▶ Data supplied
──────────────────────────────
MapMan bin: Protein homeostasis > ubiquitin-proteasome system > ubiquitin-fold protein conjugation > Cullin-based ubiquitylation complexes
Species: Gossypium hirsutum
Database: MapMan bin assignment (PLAZA 5.0)
Identifier: 19.2.2.8
Parent terms: is a Protein homeostasis > ubiquitin-proteasome system > ubiquitin-fold protein conjugation
Child terms with annotated genes: Protein homeostasis > ubiquitin-proteasome system > ubiquitin-fold protein conjugation > Cullin-based ubiquitylation complexes > SKP1-CUL1-FBX (SCF) E3 ubiquitin ligase complexes (233); Protein homeostasis > ubiquitin-proteasome system > ubiquitin-fold protein conjugation > Cullin-based ubiquitylation complexes > CUL3-BTB E3 ubiquitin ligase complexes (99); Protein homeostasis > ubiquitin-proteasome system > ubiquitin-fold protein conjugation > Cullin-based ubiquitylation complexes > CUL4-DDB1 E3 ubiquitin ligase complexes (36)

Protein homeostasis > ubiquitin-proteasome system > ubiquitin-fold protein conjugation > Cullin-based ubiquitylation complexes > SKP1-CUL1-FBX (SCF) E3 ubiquitin ligase complexes (233):
Gohir.A01G002433 Gohir.A09G200800 Gohir.D08G025822 Gohir.A07G015100 Gohir.A02G128700 Gohir.A10G020900 Gohir.D06G037600 Gohir.A12G037050 Gohir.D12G204500 Gohir.A11G160450 Gohir.D11G166700 Gohir.A06G153600 Gohir.D09G107500 Gohir.D09G009200 Gohir.D11G180200 Gohir.A12G201800 Gohir.D01G109200 Gohir.A08G074300 Gohir.A09G070900 Gohir.D03G024000 Gohir.A06G138800 Gohir.A05G165700 Gohir.A11G116400 Gohir.A07G110300 Gohir.A08G246000
Gohir.A10G002800 Gohir.A12G009700 Gohir.D03G062300 Gohir.A06G034600 Gohir.D06G035100 Gohir.D01G023466 Gohir.D09G010500 Gohir.A09G110920 Gohir.A08G015200 Gohir.A03G053300 Gohir.A08G015350 Gohir.A08G015132 Gohir.A06G001900 Gohir.A08G015116 Gohir.D08G107300 Gohir.A11G051400 Gohir.A10G108116 Gohir.A05G401400 Gohir.A05G370600 Gohir.D08G148100 Gohir.A11G269800 Gohir.A12G006100 Gohir.A06G034525 Gohir.D12G255200 Gohir.D05G076600
Gohir.A01G002400 Gohir.A07G209200 Gohir.A05G240800 Gohir.D06G150300 Gohir.A08G015180 Gohir.A06G021300 Gohir.D11G322400 Gohir.A08G052000 Gohir.A12G072600 Gohir.D11G280000 Gohir.D08G061666 Gohir.A08G131500 Gohir.A11G173200 Gohir.A11G306900 Gohir.A09G062400 Gohir.D06G160400 Gohir.A06G034550 Gohir.D05G227400 Gohir.D12G035333 Gohir.A08G185300 Gohir.D09G059800 Gohir.D06G019072 Gohir.A06G034700 Gohir.D01G160200 Gohir.A12G071666
Gohir.A09G060100 Gohir.A06G045300 Gohir.A09G111000 Gohir.D10G043300 Gohir.D01G084650 Gohir.D01G023577 Gohir.D12G077409 Gohir.A05G073700 Gohir.D08G025811 Gohir.A12G031900 Gohir.D08G025733 Gohir.D03G025400 Gohir.D10G181300 Gohir.D04G014500 Gohir.D10G211550 Gohir.D09G070700 Gohir.D02G086600 Gohir.D11G296400 Gohir.A01G127700 Gohir.D11G076400 Gohir.D06G114300 Gohir.A02G172900 Gohir.D01G220201 Gohir.A06G037000 Gohir.D08G025800
Gohir.A07G209100 Gohir.D03G039400 Gohir.D05G149900 Gohir.A06G008600 Gohir.A10G174800 Gohir.A11G282760 Gohir.A01G030451 Gohir.A08G015164 Gohir.D12G035400 Gohir.A09G011500 Gohir.D01G169300 Gohir.D09G059300 Gohir.D12G009700 Gohir.A01G230200 Gohir.D03G060601 Gohir.D04G099000 Gohir.D08G138020 Gohir.A05G034200 Gohir.A12G254499 Gohir.D10G123400 Gohir.D12G036800 Gohir.D01G002000 Gohir.D05G054300 Gohir.D06G035150 Gohir.D01G195200
Gohir.A08G015400 Gohir.A12G246000 Gohir.D10G097100 Gohir.D09G061300 Gohir.D06G160200 Gohir.D11G121500 Gohir.D13G046300 Gohir.D09G195100 Gohir.D05G242000 Gohir.D05G035600 Gohir.A12G274800 Gohir.A04G062200 Gohir.A02G011600 Gohir.D12G275500 Gohir.D08G203400 Gohir.A09G060800 Gohir.D03G007000 Gohir.D03G007200 Gohir.A09G095500 Gohir.D03G113600 Gohir.D09G095200 Gohir.A10G077500 Gohir.D06G004200 Gohir.A02G156700 Gohir.D06G204100
Gohir.A10G090900 Gohir.D09G107700 Gohir.A03G053200 Gohir.A10G203450 Gohir.A06G144600 Gohir.D10G021700 Gohir.A11G072300 Gohir.A03G025000 Gohir.A11G093400 Gohir.A05G205700 Gohir.D06G143600 Gohir.D06G045800 Gohir.D12G070500 Gohir.A01G035600 Gohir.A01G205800 Gohir.D12G112300 Gohir.A01G178400 Gohir.D11G098400 Gohir.A08G015148 Gohir.A13G047900 Gohir.D11G054800 Gohir.A13G095500 Gohir.A11G089200 Gohir.D01G002100 Gohir.A02G068700
Gohir.D08G025877 Gohir.D13G089600 Gohir.D08G267000 Gohir.D08G083600 Gohir.D12G040400 Gohir.A02G109500 Gohir.A06G034800 Gohir.D07G014800 Gohir.D08G252300 Gohir.A08G096400 Gohir.D08G025844 Gohir.A01G169200 Gohir.A12G035800 Gohir.A01G100100 Gohir.A05G052600 Gohir.A05G370466 Gohir.A08G231900 Gohir.D07G113900 Gohir.D02G075200 Gohir.D13G149200 Gohir.A10G163000 Gohir.D05G158266 Gohir.D01G114480 Gohir.D10G159700 Gohir.A02G155300
Gohir.A12G109300 Gohir.D04G045000 Gohir.A09G010100 Gohir.D05G209000 Gohir.D12G005600 Gohir.D05G168700 Gohir.D03G143500 Gohir.A06G196600 Gohir.A03G180900 Gohir.D06G035300 Gohir.D08G025866 Gohir.D04G013700 Gohir.D08G153000 Gohir.A10G042400 Gohir.A08G015500 Gohir.D08G025855 Gohir.D06G035200 Gohir.A01G121800 Gohir.D02G012400 Gohir.A05G224900 Gohir.A12G037000 Gohir.D10G002800 Gohir.D10G074100 Gohir.D03G113900 Gohir.A02G172700
Gohir.D07G215000 Gohir.D02G203142 Gohir.A02G123901 Gohir.A08G126700 Gohir.D10G169400 Gohir.A05G147400 Gohir.D11G093500 Gohir.D07G215300

Protein homeostasis > ubiquitin-proteasome system > ubiquitin-fold protein conjugation > Cullin-based ubiquitylation complexes > CUL3-BTB E3 ubiquitin ligase complexes (99):
Gohir.A01G094600, Gohir.A02G007300, Gohir.A02G007350, Gohir.A02G025000, Gohir.A02G070300, Gohir.A02G072800, Gohir.A02G152200, Gohir.A02G152400, Gohir.A03G175800, Gohir.A03G183500, Gohir.A04G003400, Gohir.A04G147900, Gohir.A05G059600, Gohir.A05G183400, Gohir.A05G269300, Gohir.A05G328100, Gohir.A05G401600, Gohir.A05G401700, Gohir.A06G101900, Gohir.A06G166100, Gohir.A07G033100, Gohir.A07G054500, Gohir.A07G201300, Gohir.A08G033500, Gohir.A08G033600,
Gohir.A08G044900, Gohir.A08G073400, Gohir.A08G185200, Gohir.A08G194400, Gohir.A09G018200, Gohir.A11G023600, Gohir.A11G048400, Gohir.A11G093600, Gohir.A11G116800, Gohir.A11G120200, Gohir.A11G138400, Gohir.A11G215650, Gohir.A11G216100, Gohir.A11G216900, Gohir.A11G230000, Gohir.A11G321900, Gohir.A12G009400, Gohir.A12G075300, Gohir.A12G110300, Gohir.A12G187200, Gohir.A12G231800, Gohir.A13G046100, Gohir.A13G070500, Gohir.A13G221500, Gohir.D01G079100,
Gohir.D01G138700, Gohir.D02G007100, Gohir.D02G032200, Gohir.D02G077400, Gohir.D02G080000, Gohir.D02G199600, Gohir.D02G205100, Gohir.D03G027800, Gohir.D03G028000, Gohir.D04G013900, Gohir.D04G013950, Gohir.D04G014000, Gohir.D04G014100, Gohir.D04G014150, Gohir.D04G192200, Gohir.D05G061800, Gohir.D05G271200, Gohir.D05G304600, Gohir.D05G328100, Gohir.D05G386300, Gohir.D06G103900, Gohir.D06G171500, Gohir.D07G036400, Gohir.D07G058900, Gohir.D07G207600,
Gohir.D08G044200, Gohir.D08G054600, Gohir.D08G203300, Gohir.D08G212200, Gohir.D09G017500, Gohir.D11G023300, Gohir.D11G052000, Gohir.D11G098600, Gohir.D11G121900, Gohir.D11G124900, Gohir.D11G144100, Gohir.D11G206400, Gohir.D11G207300, Gohir.D11G207600, Gohir.D11G241800, Gohir.D11G340900, Gohir.D12G009300, Gohir.D12G073400, Gohir.D12G113300, Gohir.D12G190201, Gohir.D12G235425, Gohir.D13G045200, Gohir.D13G051200, Gohir.D13G225500

Protein homeostasis > ubiquitin-proteasome system > ubiquitin-fold protein conjugation > Cullin-based ubiquitylation complexes > CUL4-DDB1 E3 ubiquitin ligase complexes (36):
- Gohir.A12G234800
- Gohir.A07G203800
- Gohir.A03G216700
- Gohir.A06G137800
- Gohir.A06G103100
- Gohir.A11G095100
- Gohir.A01G171100
- Gohir.D08G018000
- Gohir.A04G132000
- Gohir.A12G036100
- Gohir.D04G168600
- Gohir.A04G110100
- Gohir.A06G196800
- Gohir.D02G227700
- Gohir.A05G221400
- Gohir.D06G111300
- Gohir.D06G143000
- Gohir.A08G008000
- Gohir.D04G150300
- Gohir.A03G206300
- Gohir.D10G042300
- Gohir.D06G204300
- Gohir.D02G238300
- Gohir.D11G159400
- Gohir.D05G224100
- Gohir.D07G209800
- Gohir.D11G100100
- Gohir.A06G032640
- Gohir.A10G010500
- Gohir.D06G032700
- Gohir.A11G152500
- Gohir.A10G041500
- Gohir.D12G235900
- Gohir.D01G162100
- Gohir.D10G010200
- Gohir.D12G036500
──────────────────────────────
▶ Goal of the exercise
Nothing but a number should be given: the count of lines above that hold "MapMan".

▶ Written response
2